At Microsoft, we are always looking for ways to empower our customers to achieve more by delivering our most advanced AI-enabled services. In March 2021, we launched the preview release of semantic search on Azure Cognitive Search, which allows our customers’ search engines to retrieve and rank search results based on the semantic meaning of search keywords rather than just their syntactical interpretation. We introduced this functionality by leveraging state-of-the-art language models that power Microsoft Bing search scenarios across several languages – a result of the recent advancements in developing large, pretrained transformer-based models as part of our Microsoft AI at Scale initiative.

 

Today, we are excited to announce that we are extending these capabilities to enable semantic search across multiple languages on Azure Cognitive Search.

 

Search scenarios

Semantic search consists of three scenarios – semantic ranking, captions and answers – and customers can easily enable them via the REST API or Azure Portal to get semantic search results. The following examples illustrate how these scenarios are being delivered across different languages, where we rank search results based on our semantic ranker, followed by extracting and semantically highlighting the answer to the search query.

 

Figure 1. Semantic search in German language. English translated query is {area code kyllburg}. Sample index is based on the XGLUE benchmark dataset for cross-lingual understanding.

 

 

Figure 2. Semantic search in French language. English translated query is {different literary movements}. Sample index is based on the XGLUE benchmark dataset for cross-lingual understanding.

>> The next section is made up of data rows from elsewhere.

Inositol phosphate metabolism in Thermobaculum terrenum (strain ATCC BAA-798 / YNP1)
Subsystem of Path2Models BMID000000141344, a genome-scale metabolic model of Thermobaculum terrenum (strain ATCC BAA-798 / YNP1). It holds 11 reactions and 17 genes.
The model assigns no subsystems; reactions are grouped by the KEGG pathway of their KEGG reaction. Arrows are two-way because the pipeline did not curate directions.

1. D-glyceraldehyde-3-phosphate aldose-ketose-isomerase (MNXR5115_i), EC 5.3.1.1
   glycerone phosphate ⇌ D-glyceraldehyde 3-phosphate  (intracellular)
   Genes: Tter_0915 or MetaCyc_GHMJ_937_MONOMER
   KEGG R01015

2. 1D-myo-inositol-3-phosphate lyase (isomerizing) (MNXR60386_i), EC 5.5.1.4
   beta-D-glucose 6-phosphate(2-) ⇌ 1D-myo-inositol 3-phosphate(2-)  (intracellular)
   Genes: Tter_0394 or MetaCyc_GHMJ_401_MONOMER
   KEGG R07324

3. 1D-myo-Inositol 3-phosphate phosphohydrolase (MNXR3546_i), EC 3.1.3.25
   H2O + 1D-myo-inositol 3-phosphate(2-) ⇌ myo-inositol + phosphate  (intracellular)
   Genes: Tter_0603 or Tter_1219 or MetaCyc_GHMJ_2264_MONOMER
   KEGG R01187

4. myo-Inositol:NAD+ 2-oxidoreductase (MNXR3109_i), EC 1.1.1.18
   H(+) + NADH(2-) + 2,4,6/3,5-pentahydroxycyclohexanone ⇌ myo-inositol + NAD(+)  (intracellular)
   Genes: Tter_1523 or Tter_1526
   KEGG R01183

5. 1D-myo-Inositol 4-phosphate phosphohydrolase (MNXR3547_i), EC 3.1.3.25
   H2O + 1D-myo-inositol 4-phosphate(2-) ⇌ myo-inositol + phosphate  (intracellular)
   Genes: Tter_0603 or Tter_1219
   KEGG R01186

6. 1D-myo-Inositol 1-phosphate phosphohydrolase (MNXR3542_i), EC 3.1.3.25
   H2O + 1D-myo-inositol 1-phosphate(2-) ⇌ myo-inositol + phosphate  (intracellular)
   Genes: Tter_0603 or Tter_1219 or MetaCyc_GHMJ_2264_MONOMER or MetaCyc_GHMJ_2433_MONOMER or MetaCyc_GHMJ_612_MONOMER or MetaCyc_GHMJ_1259_MONOMER
   KEGG R01185

7. D-chiro-inositol:NAD+ oxidoreductase (MNXR36685_i), EC 1.1.1.18, 1.1.1.n6
   H(+) + NADH(2-) + 2D-2,3,5/4,6-pentahydroxycyclohexanone ⇌ 1D-chiro-inositol + NAD(+)  (intracellular)
   Genes: Tter_1523 or Tter_1526
   KEGG R09951

8. 2,4,6/3,5-Pentahydroxycyclohexanone hydro-lyase (MNXR57735_i), EC 4.2.1.44
   H(+) + 3D-3,5/4-trihydroxycyclohexane-1,2-dione + H2O ⇌ 2,4,6/3,5-pentahydroxycyclohexanone  (intracellular)
   Genes: Tter_0273 or Tter_1521
   KEGG R02782

9. 3D-(3,5/4)-Trihydroxycyclohexane-1,2-dione acylhydrolase (decyclizing) (MNXR60863_i), EC 3.7.1.-, 3.7.1.n2
   H(+) + 3D-3,5/4-trihydroxycyclohexane-1,2-dione + H2O ⇌ H(+) + 5-deoxy-D-glucuronate  (intracellular)
   Genes: Tter_1524
   KEGG R08603

10. 5-Deoxy-glucuranate isomerase (MNXR18179_i), EC 5.3.1.-, 5.3.1.n1
   5-dehydro-2-deoxy-D-gluconate ⇌ 5-deoxy-D-glucuronate  (intracellular)
   Genes: Tter_1525
   KEGG R08503

11. myo-inositol-hexakisphosphate 4-phosphohydrolase (MNXR6331_i), EC 3.1.3.26, 3.1.3.62
   H2O + 1D-myo-inositol hexakisphosphate ⇌ 1D-myo-inositol 1,2,3,5,6-pentakisphosphate(10-) + phosphate  (intracellular)
   Genes: MetaCyc_GHMJ_430_MONOMER
   KEGG R03372
- proton + Phosphatidylserine (12-methyl-tetradecanoyl, anteiso-C15) → carbon dioxide + Phosphatidylethanolamine (12-methyl-tetradecanoyl, anteiso-C15) in the cytosol. anteisopentadecanoyl-phosphatidylserine decarboxylase, encoded by g.689.peg.428.
- fa12coa,Anteiso-C17:0 CoA Anteisoheptadecanoyl-CoA + Glycerol 3-phosphate → 1-anteisoheptadecanoyl-sn-glycerol 3-phosphate (14-methyl-hexadecanoyl, anteiso-C17) + Coenzyme A in the cytosol. anteisoheptadecanoyl-glycerol-3-phosphate O-acyltransferase, encoded by g.689.peg.854 and g.689.peg.3809.
- 1-anteisoheptadecanoyl-sn-glycerol 3-phosphate (14-methyl-hexadecanoyl, anteiso-C17) + fa12coa,Anteiso-C17:0 CoA Anteisoheptadecanoyl-CoA → Coenzyme A + 1,2-dianteisoheptadecanoyl-sn-glycerol 3-phosphate (14-methyl-hexadecanoyl, anteiso-C17) in the cytosol. anteisoheptadecanoyl-1-acylglycerol-3-phosphate O-acyltransferase, encoded by g.689.peg.4871 or g.689.peg.4043 or g.689.peg.882.
- CTP + proton + 1,2-dianteisoheptadecanoyl-sn-glycerol 3-phosphate (14-methyl-hexadecanoyl, anteiso-C17) → CDP-1,2-dianteisoheptadecanoylglycerol (14-methyl-hexadecanoyl, anteiso-C17) + Diphosphate in the cytosol. anteisoheptadecanoyl-phosphatidate cytidylyltransferase, encoded by g.689.peg.699.
- CDP-1,2-dianteisoheptadecanoylglycerol (14-methyl-hexadecanoyl, anteiso-C17) + Glycerol 3-phosphate → CMP + proton + Phosphatidylglycerophosphate (14-methyl-hexadecanoyl, anteiso-C17) in the cytosol. anteisoheptadecanoyl-CDPdiacylglycerolsn-glycerol-3-phosphate 3-phosphatidyltransferase, encoded by g.689.peg.2381 or g.689.peg.592.
- Water + Phosphatidylglycerophosphate (14-methyl-hexadecanoyl, anteiso-C17) → Phosphatidylglycerol (14-methyl-hexadecanoyl, anteiso-C17) + hydrogenphosphate in the cytosol. anteisoheptadecanoyl-Phosphatidylglycerophosphate phosphohydrolase, encoded by g.689.peg.1261.
- CDP-1,2-dianteisoheptadecanoylglycerol (14-methyl-hexadecanoyl, anteiso-C17) + L-serine → CMP + proton + Phosphatidylserine (14-methyl-hexadecanoyl, anteiso-C17) in the cytosol. anteisoheptadecanoyl-CDPdiacylglycerol-serine O-phosphatidyltransferase, encoded by g.689.peg.4291.
One subsystem of reduced_model_S1 (LewisLabUCSD/iCHO3K), a genome-scale metabolic model of an organism or community that the file does not name: 19 reactions and 13 genes.

- H+ + n-[(r)-pantothenoyl]-l-cysteinate ⇌ co2 + pantetheine in the cytosol. N-((R)-Pantothenoyl)-L-cysteine carboxy-lyase Pantothenate and CoA biosynthesis EC:4.1.1.30, no gene assigned.
- atp c10h12n5o13p3 + pantetheine → H+ + adp c10h12n5o10p2 + pantetheine 4'-phosphate in the cytosol. ATP:pantetheine 4'-phosphotransferase, encoded by Pank3 or Pank2 or Pank1 or Pank4.
- h2o + pantetheine 4'-phosphate → phosphate + pantetheine in the cytosol. phosphatase (pan4p) (EC 3.1.3.-), no gene assigned.
- h2o + pantetheine → (r)-pantothenate + cysteamine in the cytosol. Hydrolase Class ( RXN R02973) (EC 3.5.1.92), encoded by Vnn1.
- atp c10h12n5o13p3 + (r)-pantothenate → H+ + adp c10h12n5o10p2 + d-4'-phosphopantothenate in the cytosol. pantothenate kinase (EC 2.7.1.33), encoded by Pank3 or Pank2 or Pank1 or Pank4.
- l-cysteine + ctp c9h12n3o14p3 + d-4'-phosphopantothenate → H+ + diphosphate + cmp c9h12n3o8p + n-((r)-4-phosphopantothenoyl)-l-cysteine in the cytosol. (R)-4-Phosphopantothenate:L-cysteine ligase EC:6.3.2.5, encoded by Ppcs.
- H+ + n-((r)-4-phosphopantothenoyl)-l-cysteine → co2 + pantetheine 4'-phosphate in the cytosol. phosphopantothenoylcysteine decarboxylase (EC 4.1.1.36), encoded by Ppcdc.
- atp c10h12n5o13p3 + H+ + pantetheine 4'-phosphate → diphosphate + dephospho-coa in the cytosol. Phosphopantetheine adenylyltransferase (EC 2.7.7.3), encoded by Coasy.
- atp c10h12n5o13p3 + dephospho-coa → H+ + CoA + adp c10h12n5o10p2 in the cytosol. dephospho-CoA kinase (EC 2.7.1.24), encoded by Coasy.
- atp c10h12n5o13p3 + l-cysteine + d-4'-phosphopantothenate → amp c10h12n5o7p + H+ + diphosphate + n-((r)-4-phosphopantothenoyl)-l-cysteine in the cytosol. phosphopantothenate-cysteine ligase (EC 6.3.2, 6.3.2.5), encoded by Ppcs.
- atp c10h12n5o13p3 + n-[(r)-pantothenoyl]-l-cysteinate → H+ + adp c10h12n5o10p2 + n-((r)-4-phosphopantothenoyl)-l-cysteine in the cytosol. ATP:pantothenate 4-phosphotransferase (EC 2.7.1.33), encoded by Pank3 or Pank2 or Pank1 or Pank4.
- atp c10h12n5o13p3 + n-[(r)-pantothenoyl]-l-cysteinate → H+ + adp c10h12n5o10p2 + n-((r)-4-phosphopantothenoyl)-l-cysteine in the mitochondrion. ATP:pantothenate 4-phosphotransferase (EC 2.7.1.33), encoded by Pank3 or Pank2 or Pank1 or Pank4.
- H+ + n-((r)-4-phosphopantothenoyl)-l-cysteine ⇌ co2 + pantetheine 4'-phosphate in the mitochondrion. N-[(R)-4-Phosphopantothenoyl]-L-cysteine carboxy-lyase Pantothenate and CoA biosynthesis EC:4.1.1.36, encoded by Ppcdc.
- H+ + atp c10h12n5o13p3 + pantetheine 4'-phosphate → diphosphate + dephospho-coa in the mitochondrion. ATP:pantetheine-4-phosphate adenylyltransferase Pantothenate and CoA biosynthesis EC:2.7.7.3, encoded by Coasy.
- atp c10h12n5o13p3 + dephospho-coa → CoA + H+ + adp c10h12n5o10p2 in the mitochondrion. ATP:dephospho-CoA 3-phosphotransferase Pantothenate and CoA biosynthesis EC:2.7.1.24, encoded by Coasy.
- h2o + CoA → phosphate + dephospho coenzyme a in the lysosome. Lysosomal Acid Phosphorylase (CoA), encoded by Acp2 or Acp3 or Acp6 or Acp5.
- atp c10h12n5o13p3 + pantetheine → H+ + adp c10h12n5o10p2 + pantetheine 4'-phosphate in the mitochondrion. ATP:pantothenate 4-phosphotransferase Pantothenate and CoA biosynthesis EC:2.7.1.33 (EC 2.7.1.34), encoded by Pank3 or Pank2 or Pank1 or Pank4.
- CoA + apoprotein → adenosine 3',5'-bismonophosphate + acyl carrier protein in the cytosol. phosphopantetheinyl transferase (EC 2.7.8.7), encoded by Aasdhppt.
- h2o + acyl carrier protein → apoprotein + pantetheine 4'-phosphate in the cytosol. [Acyl-carrier-protein] 4-pantetheine-phosphohydrolase Pantothenate and CoA biosynthesis EC:3.1.4.14, no gene assigned.

Subsystem: COA METABOLISM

Models and evaluations                     

The language models powering semantic search are based on our state-of-the-art Turing multi-language model (T-ULRv2) that enables search across 100+ languages in a zero-shot fashion. Using global data from Bing, these models have been fine-tuned across various tasks to enable high-quality semantic search features for multiple languages and have been distilled further to optimize for serving real-world online scenarios at a significantly lower cost. Below is a list of the various innovations that are powering semantic search today.

UniLM (Unified Language Model pre-training)

Graph attention networks for machine reading comprehension

Multi-task deep neural networks for natural language understanding

MiniLM distillation for online serving in real-life applications

 

Since their introduction, the models have been serving Bing search traffic across several markets and languages, delivering high-quality semantic search results to Bing users worldwide. Additionally, we have validated the quality of semantic ranking on Azure Cognitive Search using a variety of cross-lingual datasets – these include academic benchmark datasets (e.g. XGLUE web page ranking) as well as real-world datasets from services currently powered by Azure Cognitive Search (e.g. Microsoft Docs). Our results showed several points of gain in search relevance metrics (NDCG) over the existing BM25 ranker for various languages such as French, German, Spanish, Italian, Portuguese, Chinese and Japanese. For semantic answers, our evaluations were based on multiple datasets focused on Q&A tasks. Current academic benchmark leaderboards for Q&A scenarios measure accuracy of answer extraction for a given passage. However, our assessments were required to go a step further and consider more real-world intricacies involving multiple steps (see Figure 3) to extract an answer from a search index: (1) documents retrieval from the search index, (2) candidate passage extraction from the given documents, (3) passage ranking across candidate passages, and (4) answer extraction from the most relevant passage. We observed that our model accuracy for French, Italian, Spanish and German languages is equivalent to that of English language.

 

Figure 3. Semantic answer extraction in Azure Cognitive Search.

Get started

The following table summarizes the set of languages and queryLanguage parameter values that we currently support via the REST API to enable semantic search on Azure Cognitive Search. Note that we have also added speller support for Spanish, French and German languages. For languages marked as “preview”, we encourage you out to try the capability for your search index and give us your feedback. For detailed instructions on how to configure semantic search for your target language, please refer to our documentation.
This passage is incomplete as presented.